EXERCISE AIM » Work out how many lines in the records contain the word "beta", and give that number alone.

DATA EXCERPTS »
* * *
Signature: Viral_Cairo08_78genes
Species: Homo sapiens
Database: GeneSigDB
Description: Table S4b. GSEA: Rank-ordered list of upregulated genes associated to ?-catenin mutations in hepatocellular carcinoma according to Stahl et al (2005) and Boyault et al (2007) in hepatoblastoma versus non-tumor liver. Boyault et al related gene setÿ: ES = 0.66  NES = 1.45  FDR = 0.111  p = 0.117.  RMS = ranked metric score. RES = running enrichment score; it measures the enrichment score at this point in the ranked list of genes.  CE= core enrichment. The subset of genes with a Yes value contributes predominantly to the enrichment result.
Tissue: Viral
Study organism: Human
Platform: affy_U133A
Source paper: PMID 19061838, TableS4b1

Genes (68):
- ACSL6 (acyl-CoA synthetase long chain family member 6)
- ACTN2 (actinin alpha 2)
- AP3S1 (adaptor related protein complex 3 subunit sigma 1)
- ASPSCR1 (ASPSCR1 tether for SLC2A4, UBX domain containing)
- BCAP31 (B cell receptor associated protein 31)
- BMP4 (bone morphogenetic protein 4)
- BPNT2 (3'(2'), 5'-bisphosphate nucleotidase 2)
- C1QTNF3 (C1q and TNF related 3)
- CBR1 (carbonyl reductase 1)
- CEMIP2 (cell migration inducing hyaluronidase 2)
- COL7A1 (collagen type VII alpha 1 chain)
- CRYZ (crystallin zeta)
- CTNNA2 (catenin alpha 2)
- CTNNBL1 (catenin beta like 1)
- DPP4 (dipeptidyl peptidase 4)
- DUT (deoxyuridine triphosphatase)
- DYNC1I1 (dynein cytoplasmic 1 intermediate chain 1)
- FBXL5 (F-box and leucine rich repeat protein 5)
- FHIT (fragile histidine triad diadenosine triphosphatase)
- GALNT1 (polypeptide N-acetylgalactosaminyltransferase 1)
- GGH (gamma-glutamyl hydrolase)
- GLUL (glutamate-ammonia ligase)
- GREB1 (growth regulating estrogen receptor binding 1)
- H2BC12 (H2B clustered histone 12)
- HEXA (hexosaminidase subunit alpha)
- HSDL2 (hydroxysteroid dehydrogenase like 2)
- ITPR2 (inositol 1,4,5-trisphosphate receptor type 2)
- LAMA3 (laminin subunit alpha 3)
- LEF1 (lymphoid enhancer binding factor 1)
- LGALS8 (galectin 8)
- LPIN1 (lipin 1)
- MARCHF8 (membrane associated ring-CH-type finger 8)
- MERTK (MER proto-oncogene, tyrosine kinase)
- MME (membrane metalloendopeptidase)
- NEDD4 (NEDD4 E3 ubiquitin protein ligase)
- NEK3 (NIMA related kinase 3)
- NPR2 (natriuretic peptide receptor 2)
- PANX1 (pannexin 1)
- PARVB (parvin beta)
- PREB (prolactin regulatory element binding)
- RAB4A (RAB4A, member RAS oncogene family)
- REG1A (regenerating family member 1 alpha)
- REG3A (regenerating family member 3 alpha)
- RHBG (Rh family B glycoprotein)
- RHOBTB1 (Rho related BTB domain containing 1)
- RNF43 (ring finger protein 43)
- SAMM50 (SAMM50 sorting and assembly machinery component)
- SIAH2 (siah E3 ubiquitin protein ligase 2)
- SLC13A3 (solute carrier family 13 member 3)
- SLC22A11 (solute carrier family 22 member 11)
- SLC22A4 (solute carrier family 22 member 4)
- SLC5A6 (solute carrier family 5 member 6)
- SLC6A2 (solute carrier family 6 member 2)
- SMYD2 (SET and MYND domain containing 2)
- SPARCL1 (SPARC like 1)
- SULT4A1 (sulfotransferase family 4A member 1)
- TBCA (tubulin folding cofactor A)
- TBX3 (T-box transcription factor 3)
- TCEAL1 (transcription elongation factor A like 1)
- THSD1 (thrombospondin type 1 domain containing 1)
- TIMM17A (translocase of inner mitochondrial membrane 17A)
- TMCC1 (transmembrane and coiled-coil domain family 1)
- TRIB2 (tribbles pseudokinase 2)
- TTC9 (tetratricopeptide repeat domain 9)
- VSNL1 (visinin like 1)
- WASHC3 (WASH complex subunit 3)
- YPEL1 (yippee like 1)
- ZBTB18 (zinc finger and BTB domain containing 18)
# carbohydrate biosynthetic process

Organism: Mus musculus
Source: miEAA, miRPathDB GO Biological process mature

microRNAs (4):
mmu-miR-151-3p, mmu-miR-206-3p, mmu-miR-378b, mmu-miR-463-3p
* * *
PROBLEM SOLUTION » 2